Another example of a museum with way too much is the national museum in Athens. It’s got some absolutely killer pieces, like the so-called Mask of Agamemnon, and the bronze statue of Zeus, among others, but it’s also got a bunch of rooms with nothing but gravestones, none of which are that much more interesting than any other, and another series of rooms with rusted ancient tools, which may each be interesting to an archaeologist, but it’s just a blur to someone who wants to spend a few hours browsing. I enjoyed the museum in Olympia more: it was much smaller, and every room had at least one thing that was distinct and striking.
Now, don’t get me wrong, the Louvre is incredible, and a random work chosen out of just about any single room would be a centerpiece in the vast majority of the world’s museums.

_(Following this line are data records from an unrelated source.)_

SUDHL6
Homo sapiens, Enrichr library ARCHS4 Cell-lines

Set type: genes most highly and specifically expressed in a cell line or tissue across uniformly processed public RNA-seq samples
Resource: http://amp.pharm.mssm.edu/archs4

Genes (2395):
HUS1B, RPL3P7, RPL32P28, ACTG1P19, LLPHP2, AMY2A, EEF1A1P33, RPL29P7, NTNG1, BEST4, TPSAB1, RPL13AP6, FAM222A, GAPDHP63, SNX29P2, GOLM2P1, FDPSP8, POLM, B3GNT7, CNN2P1, RPL5P35, HSP90AB2P, MORF4L1P5, MAP4K1, RPL29P30,
RPS4XP6, NPIPB15, ZNF718, PLEK, SPDYE1, EIF2AK3, HMGB1P21, RPSAP4, ALDOAP1, CAB39L, HMGB1P20, HSPA8P1, SNX22, AIF1, TLR6, EMB, NPM1P25, CLECL1, RPL7P52, HMGN2P20, CLDN23, GCNA, LINC00265-2P, FOLR2, HLA-DMB,
RPL7P11, RPL23AP65, CXXC1, NUP210P1, RPL17P50, RPS27AP2, PPIAL4D, PTPN7, FMNL1, SLX4, RPL5P3, RPS3P6, RGS2, SYNDIG1L, FNDC1, DAXX, RPL29P28, ABLIM2, RPS3AP47, ZNF837, ZNF177, DUX4L27, SINHCAFP1, XPOTP1, ADPRH,
RPS2P1, RPSAP19, PRKCB, RSL24D1P9, LDHAL6B, LRRC19, RPS23P7, NUS1P2, TMC8, FOXD4L1, STAT6, ALDH5A1, RELL2, CHKB-CPT1B, PHACTR2P1, RPS3AP43, RPL12P25, RPL12P35, IL4I1, SERINC5, TRPC7, TFEB, ATE1OSP, ATP5F1AP3, ICOSLG,
ZNF285BP, SLC7A5P1, FFAR1, VPREB3, RPL17P33, CSF2RB, HLA-DRB1, GMIP, EEF1GP3, KANK1, HNRNPA3P13, FOXO3B, RPL9P18, HLA-DRA, PARP1P1, PDE6B, GLYATL1P4, BFSP2, TNFRSF13B, ZFP69B, THSD7B, DMD, KCNAB2, FCGR2B, RGS13,
ZNF93, POPDC2, CHRNE, HSPA8P9, BTLA, RPL6P2, KATNAL2, DUX4L50, HSP90AA6P, TPT1P14, SKOR1, MSH4, RPS3AP4, EEF1A1P22, PPIAP32, MTCO1P18, AICDA, ANKRD61, DENND1C, SIT1, ZNF117, RPSAP32, MOB3A, TREML3P, ARMC12,
TIAM1, NLRC4, CYP4F35P, ZNF726, XAGE5, S100Z, TTC24, RPSAP12, RPL9P29, LRTM3, OR5B21, HMGN1P38, YBX1P4, STK10, CNTF, NCF1C, SLAMF7, PLEKHA2, RPL5P25, GLRXP3, RPL7AP58, APOBEC3D, PI16, OR2C1, RPL23AP41,
RPSAP66, MAB21L1, SHOX2, TTC9, ABR, TEKT5, VAMP1, RPL13AP23, NTF6A, ZSCAN12P1, IFFO1, SIRT4, HNRNPA1P13, MUC20P1, LMO4, TBC1D3K, ATP5MC2P3, SH3BP1, IGLC1, SLAMF6, RPS6P25, RPS18P13, RPS2P7, RASAL1, CCL3,
PPIAL4A, ZNF540, RIPK3, SOWAHD, SLAMF1, RPL7P56, TRIM38, HSP90AB7P, BACH2, RPL13AP7, P2RY10, PSD4, IFI16, RPS4XP18, ZNF682, USP51, ALOX5AP, KMO, NEK6, HORMAD2, HNRNPA1P47, BANK1, GNA13, HNRNPA1P67, ARHGAP24,
CAMK1D, MZB1, RPS12P21, RPL17P49, ZNF602P, PJVK, GPC2, EBF1, IRF8, TPT1P9, ALDOAP2, CELF2, CPNE5, PNLIPP1, PLA2G10, RPS2P6, ARPC4-TTLL3, RASGRP3, EGR2, RPL35P2, CYTH4, PPIAP14, RRAGD, RPLP0P6, UPK3BL1,
PRDM2, ELOA2, DRC5, CD84, RPS3AP22, LCT, CXXC4, TSACC, ZNF844, CHIT1, RPL36AP26, LY6G5C, PIK3AP1, ZKSCAN7, IL9RP3, SMG1P6, FNDC9, HSPA9P1, HCG4P8, ATP5F1EP2, RPS7P7, IRF7, SP140, PPIAP26, OR7E106P,
RPL5P27, CLDN20, GATM, ESRRAP1, KCNK10, EIF4A1P9, RPS3AP44, ZKSCAN4, ACTG1P12, FCRL2, GPR152, GPER1, PTPRC, THAP8, NAMPTP1, SERPINB9, GTF2IRD2P1, FAM209B, EPS15L1, CDRT15, PYY, POU2AF1, ASNSP4, SAMD7, EDEM1,
CNR1, GH1, ARMC10P1, RPL7AP14, PTPRCAP, SOBP, CUX2, CTAGE11P, TBX21, SPECC1L-ADORA2A, TEX35, RAB39B, CRYZP1, BMS1P15, PRDX2P1, RNASE10, CNTRL, BDP1P, RPS10P27, RPS17P8, ADCY10P1, RPL12P10, CNTD1, UMODL1, RPL21P67,
CLEC17A, PPY, TNFSF8, HNRNPKP3, MIA-RAB4B, AK4P1, GAPDHP69, SCN4A, RPL12P33, BEX5, IRF4, BTF3P13, ATP6V1G3, GAPDHP31, UBE2L5, ZMAT1, EEF1A1P2, TREX2, KCNN3, RPL6P21, IL24, POLR2J4, ALLC, ACTG1P10, HLA-DRB2,
THAP12P7, RPL7P13, DND1, RPL18AP8, GYG1P3, RPS11P5, RPS7P15, CXADRP2, ACSL5, CEACAM8, UCHL1, PRKXP1, HMGN1P35, ACTG1P14, EEF1A1P26, SATL1, ZNF513, GRK6P1, PROZ, RPS3AP40, RPL12P12, SUSD3, RPS12P5, PRKCA, UNC93B4,
TREX1, TMEM156, CACNB1, HSPA8P8, ARPP21, TPT1P1, PKHD1L1, PPIAP10, FLG, SEMA4A, MYBL1, RPL9P31, HNRNPA1P12, BLNK, PPP1R2P2, BORCS8-MEF2B, SPDYE17, MTND5P12, SLC9A3P3, ZNF826P, KRT8P33, CYTH1, DENND2D, ACTL10, RUNX3,
LRRC32, NONOP2, PTGES3P4, OAS1, HLA-DPB1, GRAP, TMEM154, NUAK2, SNAPC5P1, CCL17, SPON1, UBE2NL, MTCO1P53, NIFKP8, RSL24D1P11, AP5Z1, ELOCP21, LAT2, RPL18AP3, RPSAP45, NIPA2P1, TCL1A, BIK, RGS18, TESK2,
PANO1, ITPKB, LDHBP1, CTRL, HMGN2P17, TNFRSF17, MPRIPP1, DTNBP1, ELK2AP, HLA-DRB8, CATSPER3, BATF, ZBTB49, TNFSF9, RPL29P12, TAS1R3, SPDYE2, RPL7P8, BTBD6P1, PABPC1P2, EEF1A1P38, RPL23AP69, IL9R, RPL7P53, ARHGAP30,
SH2D3C, RAB42P1, RCBTB2, DLL1, TIGIT, SRGAP2D, CDK7P1, STXBP5L, KCNJ11, OVGP1, ASTL, ICAM3, RPL5P33, GTF2IRD1P1, ZC2HC1B, CD79A, USP49, RPL23AP28, HNRNPCL1, DLL3, RPS20P14, RNF103-CHMP3, PKD1L1, OVCH1, SULT1A2,
MATN1, HNRNPA1P20, SUMO2P15, NFATC2, LPIN1, PEBP1P3, RPL10AP2, MROH8, WARS1P1, ZNF287, NT5M, PFN1P11, RCSD1, NELL2, IRAG2, ZPBP, IL16, ZNF439, RAB30, RPL7P12, SULT1A3, KLHL10, DTX4, FXYD7, LRRK2,
PXK, SIGLEC16, ICAM2, AFF3, GTSF1L, BTK, ABHD17AP1, ATP8A2P2, EEF1GP7, CCL3L3, SOCS1, RPS10P28, PIK3IP1, MRPS18AP1, BIN2, IL10RA, ENPP5, DNAJA1P2, SELPLG, YWHAZP2, ABHD3, CASR, MEF2B, MOXD1, RPL7P58,
GAPDHP62, AGAP12P, FCGBP, PIGHP1, DNHD1, AUTS2, TMA16P1, GPR18, RPL17P26, WEE2, GAPDHP66, EEF1GP8, SLC6A16, JAML, LPXN, CES4A, SYK, ARRDC2, UPF3AP2, RHOBTB2, ADAM29, RPL17P41, PCDHGC4, RPSAP49, ILDR2,
ACTG1P4, FFAR3, CCDC69, SPATA25, ZC3H12D, ATP13A4, AMDHD1, HAUS6P3, ERICH6, RPL17P25, RPL23AP3, RPL7P27, RASAL3, FAM181A, RPS4XP14, SLC15A2, RPS10P20, GPR31, ARHGAP9, PUDPP2, DEF6, CPLX3, EGR4, KCNQ5, TRAC,
RPL4P4, ZNF890P, CABP1, GAPDHP41, R3HDM2P2, HLA-DRB6, UNC5CL, CILP2, IGLV1-51, GPR65, DPRXP4, FGD3, BEND4, FAM107B, SYVN1, TLR10, PPIAP13, GAPT, FNBP1, TRIB2, LAP3P2, RNF39, SLC25A1P5, DEPTOR, RPS20P1,
B3GALT4, RPL23AP64, MYO1G, HMGA1P5, CFAP126, HCLS1, FNDC8, RPSAP42, IMPDH1P6, UCP3, FABP6, GOT2P3, RPS8P3, FAM220CP, TMEM151B, PRKRIP1, PCDHGA7, DNASE1, CYCSP20, MTRNR2L3, CCR6, TPT1P6, RPL23AP48, TPM3P8, PCDHGB7,
CD1A, RPL5P15, PLEKHF2, RPL7P50, FAM9C, SLC15A3, HIVEP3, PMS2P7, RPSAP57, KCNIP2, RPL23AP96, RPS7P1, EIF4BP6, CAMP, RPSAP8, BCL6, NCR3LG1, RRN3P1, TRAV36DV7, MTCO2P12, CCDC197, TMEM38A, FCHO1, RPS7P5, IGLV3-1,
CCM2, PCED1B, TUBA8, RINL, OR13A1, MTND4P12, GLUD1P3, LPAR2, SNX19P2, BNIP3P22, HCG27, HMGA1P2, EEF1A1P19, STK17B, IFITM5, LMO2, RPL3P10, RPS10P2, GTF2IP14, PYY2, POM121B, RPL7P38, EEF1A1P13, CLDN15, IL2RA,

I just think that with a little more focus and a little more commitment to telling a story as you go through the museum, you can elicit a stronger emotional response from the people viewing it that connects them to the works more. That said, the Uffizi didn’t strike me as a museum that was as tightly curated and story-oriented as some others I’ve been to, so it does seem a bit odd to put it above the Louvre.
I wouldn’t have it #1 or #5, but it might make my top ten just for being so iconic. It’s a pretty great Renaissance building full of some of the best Renaissance paintings in the absolute epicenter of the Renaissance.
Interesting perspective. I never thought of the Louvre being too big as a negative, but now that you mention it, I can definitely see the merit in that line of thought. I like the sheer variety of items, but it can also seem like a massive jumble of too many different things.
I love Orsay and the Louvre, but for different reasons, as you aptly pointed out.
One other thing that could maybe be considered is that the Louvre costs 18$, which is insane value. Also included in that is their awesome audio guides, with GPS and Nintendo DS for info/navigation. Uffizi cost me 24$ (not incl audioguide) and we were in Napoli with only an hour left to kill and were gonna hop into there highly touted Archaeological Museum, but at 18$? Nah, I’ll pass.
It’s almost impossible for me to believe that anyone could rate the Uffizi ahead of the Louvre and not be trolling. Everyone in our group concluded (only half-jokingly) that that writer had to have been paid off to put Uffizi #1.
We were only there for a day and a half but 3 out of 4 in our group really liked it.
Seems like an extremely livable city with interesting, colorful architecture, walkable streets (even bike lanes on many which is rare for Italy), and beautiful porticos. My favorite meal by far was some tortellini we got there. I get the sense that the food would be incredible as it’s the home of so many pastas and it doesn’t get the tourist traffic that allows places to serve the crap we mostly ate in Rome, Florence, and Venice.
Italy is packed with great places to see as a tourist so maybe it’s not at the top of the list for a quick visit, but I think it’d be at the top of my list as a city to settle down in if you’re looking for mid-sized (around 1 million people).